Children at greatest risk of serious flu-related complications include the following:

  1. Children younger than 6 months old
    These children are too young to be vaccinated. The best way to protect them is to make sure people around them are vaccinated
  2. Children aged 6 months up to their 5th birthday
    It is estimated that each year in the United States, there are more than 20,000 children1 younger than 5 years old who are hospitalized due to flu. Even children in this age group who are otherwise healthy are at risk simply because of their age. In addition, children 2 years of age up to their 5th birthday are more likely than healthy older children to be taken to a doctor, an urgent care center, or the emergency room because of flu. To protect their health, all children 6 months and older should be vaccinated against the flu each year. Vaccinating young children, their families, and other caregivers can also help protect them from getting sick.

    1Thompson W, Shay D, J, Weintraub E, et al. Influenza-Associated Hospitalization in the United States. JAMA 2004; 292 (11):1333-1340.

  3. American Indian and Alaskan Native children
    These children are more likely to have severe flu illness that results in hospitalization or death.2,3

    2CDC. Deaths Related to 2009 Pandemic Influenza A (H1N1) Among American Indian/Alaskan Natives --- 12 States, 2009. MMWR. 2009;58(48);1341-1344.
    3CDC. Prevention and Control of Influenza with Vaccines: Recommendations of the Advisory Committee on Immunization Practices (ACIP), 2010. MMWR. 2010; 59(No.RR-8).

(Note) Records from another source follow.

- uvrD1: enables, IPI with UniProtKB:P9WHJ3 PMID:20455546; enables, IPI with UniProtKB:P9WKD9 PMID:17376770
- PE19 (PE domain-containing protein): enables, IPI with UniProtKB:P9WHY3 PMID:32139546
- fhaB (FHA domain-containing protein FhaB): enables, IPI with UniProtKB:P9WI81 PMID:19826007; enables, IPI with UniProtKB:P9WIN5 PMID:19826007
- murD (UDP-N-acetylmuramoylalanine--D-glutamate ligase): enables, IPI with UniProtKB:P9WI83 PMID:18557704
- mbtL: enables, IPI with UniProtKB:P9WQF3 PMID:16487939; enables, IPI with UniProtKB:P9WNG5 PMID:16487939
- uvrA (UvrABC system protein A): enables, IPI with UniProtKB:P9WHJ3 PMID:20455546
- fabH: enables, IPI with UniProtKB:P9WNG5 PMID:16213523; enables, IPI with UniProtKB:P9WQD9 PMID:15554959; enables, IPI with UniProtKB:P9WQD7 PMID:15554959
- mtr: enables, IPI with UniProtKB:P9WHH3 PMID:10512639
- rshA (Anti-sigma factor RshA): enables, IPI with UniProtKB:P9WGH9 PMID:10200974; enables, IPI with UniProtKB:P9WGH9 PMID:16298337
- cyp51: enables, IPI with UniProtKB:P95034 PMID:15863094
- rsbW: enables, IPI with UniProtKB:P9WGI3 PMID:16263329; enables, IPI with UniProtKB:P9WLZ7 PMID:16263329; enables, IPI with UniProtKB:P9WGX7 PMID:16263329
- tpiA (Triosephosphate isomerase): enables, IPI with UniProtKB:P9WG43 PMID:16978361
- mmaA4: enables, IPI with UniProtKB:P9WQD7 PMID:16213523; enables, IPI with UniProtKB:P9WQD9 PMID:16213523; enables, IPI with UniProtKB:P9WNG5 PMID:16213523
- cwsA (Cell wall synthesis protein CwsA): enables, IPI with UniProtKB:P9WP57 PMID:23002219
- glcB: enables, IPI with UniProtKB:P9WK17 PMID:20306314
- ftsE: enables, IPI with UniProtKB:P9WG19 PMID:16416128
- cpnT: enables, IPI with UniProtKB:O05443 PMID:26237511
- ftsX (Cell division protein FtsX): enables, IPI with UniProtKB:O05779 PMID:16416128
- csd (Probable cysteine desulfurase): enables, IPI with UniProtKB:P9WFP7 PMID:16621837
- dnaA: enables, IPI with UniProtKB:P9WMR3 PMID:19961412
- clpP2 (ATP-dependent Clp protease proteolytic subunit 2): enables, IPI with UniProtKB:P9WNK5 PMID:16844784
- crp: enables, IPI with UniProtKB:P9WMH3 PMID:17702648
- trxB: enables, IPI with UniProtKB:P9WHH1 PMID:16301794
- gyrA: enables, IPI with UniProtKB:P9WG45 PMID:11266418; enables, IPI with UniProtKB:P9WPW9 PMID:17020913
- groES: enables, IPI with UniProtKB:I6YG32 PMID:27353550
- tcrX (Probable transcriptional regulatory protein TcrX): enables, IPI with UniProtKB:O69729 PMID:19962420
- rsfA: enables, IPI with UniProtKB:P9WLZ7 PMID:16263329; enables, IPI with UniProtKB:P9WGX7 PMID:16263329; enables, IPI with UniProtKB:P9WGX7 PMID:19130906
- Rv0178 (Probable conserved Mce associated membrane protein): enables, IPI with UniProtKB:Q80XK6 PMID:29165646
- dop: enables, IPI with UniProtKB:P9WHN5 PMID:19448618
- clpC1: enables, IPI with UniProtKB:P9WPC9 PMID:16844784; enables, IPI with UniProtKB:P9WNK5 PMID:16844784; enables, IPI with UniProtKB:L0T905 PMID:20025669
- smpB (SsrA-binding protein): enables, IPI with UniProtKB:P9WNN1 PMID:15571069
- pknB: enables, IPI with UniProtKB:P9WJA9 PMID:15978616; enables, IPI with UniProtKB:P9WJB5 PMID:19826007; enables, IPI with UniProtKB:L0T905 PMID:20025669
- rsfB: enables, IPI with UniProtKB:P9WGX7 PMID:16263329; enables, IPI with UniProtKB:P71937 PMID:16263329
- espB: enables, IPI with UniProtKB:P9WJC1 PMID:17676952
- leuA: enables, IPI with UniProtKB:P9WQB3 PMID:15159544
- icd-1: enables, IPI with UniProtKB:P9WKL1 PMID:16194279
- sigF: enables, IPI with UniProtKB:P9WGX7 PMID:16263329; enables, IPI with UniProtKB:P9WLZ7 PMID:16263329; enables, IPI with UniProtKB:P9WGI3 PMID:16263329
- Rv3902c (Immunity factor for TNT): enables, IPI with UniProtKB:O05442 PMID:26237511
- vapB27 (Antitoxin VapB27): enables, IPI with UniProtKB:P9WII3 PMID:20876537
- coaA: enables, IPI with UniProtKB:P9WPA7 PMID:16699190
- lprJ (Putative lipoprotein LprJ): enables, IPI with UniProtKB:P9WGL3 PMID:12581360
- cysE: enables, IPI with UniProtKB:P9WP55 PMID:17567578
- rplL (Large ribosomal subunit protein bL12): enables, IPI with UniProtKB:P9WHE7 PMID:23045703
- fadD13: enables, IPI with UniProtKB:P9WQ37 PMID:20027301
- glbN: enables, IPI with UniProtKB:P9WN25 PMID:10500158
- esxH (ESAT-6-like protein EsxH): enables, IPI with UniProtKB:P9WHW9 PMID:15060053; enables, IPI with UniProtKB:O53692 PMID:14638811; enables, IPI with UniProtKB:O53692 PMID:15060053
- ethR (HTH-type transcriptional regulator EthR): enables, IPI with UniProtKB:P9WMC1 PMID:15236969
- fdxA (Ferredoxin): enables, IPI with UniProtKB:P95034 PMID:15863094

protein dimerization activity (molecular function, GO:0046983)
- glyQS: enables, IDA PMID:17544401; enables, IDA PMID:17545306; enables, ISS PMID:17545306

protein disulfide isomerase activity (molecular function, GO:0003756)
- mpt53: NOT enables, IDA PMID:10089161

protein folding chaperone (molecular function, GO:0044183)
- hspX: enables, IDA PMID:8636160; enables, IDA PMID:8755875; enables, IDA PMID:10210195
- Rv0991c (Putative regulatory protein FmdB zinc ribbon domain-containing protein): enables, EXP PMID:32843553; enables, IMP PMID:32843553
- clpC1: enables, IMP PMID:19016865

protein heterodimerization activity (molecular function, GO:0046982)
- PE25: enables, IDA PMID:16690741; enables, IDA PMID:25155747

protein histidine kinase activity (molecular function, GO:0004673)
- pdtaS: enables, EXP PMID:33772870
- kdpD: enables, EXP PMID:24667597
- prrB: enables, EXP PMID:29101285; enables, EXP PMID:14702417
- devS: enables, EXP PMID:15033981
- dosT: enables, IDA PMID:15135056; enables, EXP PMID:15033981
- senX3: enables, ISS
- narS (Sensor histidine kinase NarS): enables, EXP PMID:25659431
- trcS: enables, EXP PMID:10089160

protein homodimerization activity (molecular function, GO:0042803)
- Rv1155: enables, IPI with UniProtKB:O06553 PMID:15620716; enables, IPI with UniProtKB:O06553 PMID:16239726; enables, IDA PMID:25644473
- tcrY: enables, IPI with UniProtKB:O69729 PMID:19962420
- ephA: enables, ISS
- birA: enables, IDA PMID:20169168
- Rv1692: enables, IDA PMID:23801751
- phoU1 (Phosphate-specific transport system accessory protein PhoU homolog 1): enables, ISS
- esxA: enables, IPI with UniProtKB:P9WNK7 PMID:16844784
- Rv3404c: enables, IDA PMID:28665588
- pheA: enables, IDA PMID:15753077
- lipJ: enables, IPI with UniProtKB:O07732 PMID:15678099
- Rv0601c: enables, IPI with UniProtKB:O07777 PMID:19246748
- Rv2074: enables, IDA PMID:27364382
- Rv2067c: enables, IDA PMID:38129415
- ephB: enables, ISS
- mcr: enables, IPI with UniProtKB:O06543 PMID:15632186
- phoU2 (Phosphate-specific transport system accessory protein PhoU homolog 2): enables, ISS
- glyA2: enables, IPI with UniProtKB:P9WGI7 PMID:12913008
- sugC: enables, IDA PMID:32092417
- gpgS: enables, IPI with UniProtKB:P9WMW9 PMID:19052364
- argA: enables, IPI with UniProtKB:O33289 PMID:15838030
- gpm2: enables, IPI with UniProtKB:Q6MWZ7 PMID:16672613
- Rv1647: enables, IPI with UniProtKB:P94982 PMID:15500449
- kstR: enables, IPI with UniProtKB:P96856 PMID:17635188
- Rv1264: enables, IDA PMID:11839758
- tmk: enables, IPI with UniProtKB:P9WKE1 PMID:11369858
- zur: enables, IPI with UniProtKB:P9WN85 PMID:17213192
- mku: enables, IPI with UniProtKB:P9WKD9 PMID:12215643
- stf0: enables, IPI with UniProtKB:O53699 PMID:15258569
- glcB: enables, IDA PMID:16877713
- icd-2: enables, IPI with UniProtKB:O53611 PMID:16194279
- clpC1: enables, IPI with UniProtKB:P9WPC9 PMID:16844784
- glyA1: enables, IPI with UniProtKB:P9WGI9 PMID:12913008
- pdxH: enables, IDA PMID:22110704
- cysK2: enables, IDA PMID:25022854

protein kinase activity (molecular function, GO:0004672)
- pdtaS: enables, IDA PMID:16026786
- pknE: enables, IDA PMID:16873379; enables, IDA PMID:17411339
- Rv0600c: enables, IDA PMID:17434492
- pknD: enables, IDA PMID:16873379; enables, IDA PMID:9119030; enables, IDA PMID:15987910
- Rv0601c: enables, IDA PMID:17434492
- devS: enables, IDA PMID:17600145
- pknF: enables, IDA PMID:16873379; enables, IDA PMID:15135525; enables, IDA PMID:15987910
- dosT: enables, IDA PMID:17600145
- pknK: enables, IDA PMID:19251699
- pknL (Serine/threonine-protein kinase PknL): enables, IDA PMID:19457863
- pknI: enables, IDA PMID:15177288; enables, IDA PMID:16256441
- pknH (Serine/threonine-protein kinase PknH): enables, IDA PMID:16873379; enables, IDA PMID:17286964; enables, IDA PMID:17999640
- trcS: enables, IDA PMID:10089160
- pknB: enables, IDA PMID:16873379; enables, IDA PMID:15978616; enables, IDA PMID:15987910

protein methyltransferase activity (molecular function, GO:0008276)
- egtD: enables, ISS

protein propionyltransferase activity (molecular function, GO:0061920)
- Rv2170 (GCN5-like protein acetyltransferase Rv2170): enables, EXP PMID:28250431

protein serine kinase activity (molecular function, GO:0106310)
- Rv1364c: enables, EXP PMID:19700407; enables, EXP PMID:30642988
- pknD: enables, EXP PMID:30642988; enables, EXP PMID:17242402; enables, EXP PMID:17411339
- pknI: enables, EXP PMID:16256441; enables, EXP PMID:15177288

  4. Children aged 6 months through 18 years with chronic health problems, including:
    • Asthma
    • Neurological and neurodevelopmental conditions [including disorders of the brain, spinal cord, peripheral nerve, and muscle such as cerebral palsy, epilepsy (seizure disorders), stroke, intellectual disability (mental retardation), moderate to severe developmental delay, muscular dystrophy, or spinal cord injury].
    • Chronic lung disease (such as chronic obstructive pulmonary disease [COPD] and cystic fibrosis)
    • Heart disease (such as congenital heart disease, congestive heart failure and coronary artery disease)
    • Blood disorders (such as sickle cell disease)
    • Endocrine disorders (such as diabetes mellitus)
    • Kidney disorders
    • Liver disorders
    • Metabolic disorders (such as inherited metabolic disorders and mitochondrial disorders)
    • Weakened immune system due to disease or medication (such as people with HIV or AIDS, or cancer, or those on chronic steroids), and
    • Children who are receiving long-term aspirin therapy

Children should be vaccinated every flu season

Children should be vaccinated every flu season for the best protection against flu. For children who will need two doses of flu vaccine, the first dose should be given as early in the season as possible. For other children, it is good practice to get them vaccinated soon after flu vaccine becomes available, ideally by October. However, getting vaccinated even later can be protective, as long as flu viruses are circulating. While seasonal influenza outbreaks can happen as early as October, most of the time influenza activity peaks in January or later. Since it takes about two weeks after vaccination for antibodies to develop in the body that protect against influenza virus infection, it is best that people get vaccinated so they are protected before influenza begins spreading in their community.

*"Healthy" indicates persons who do not have an underlying medical condition that predisposes them to influenza complications.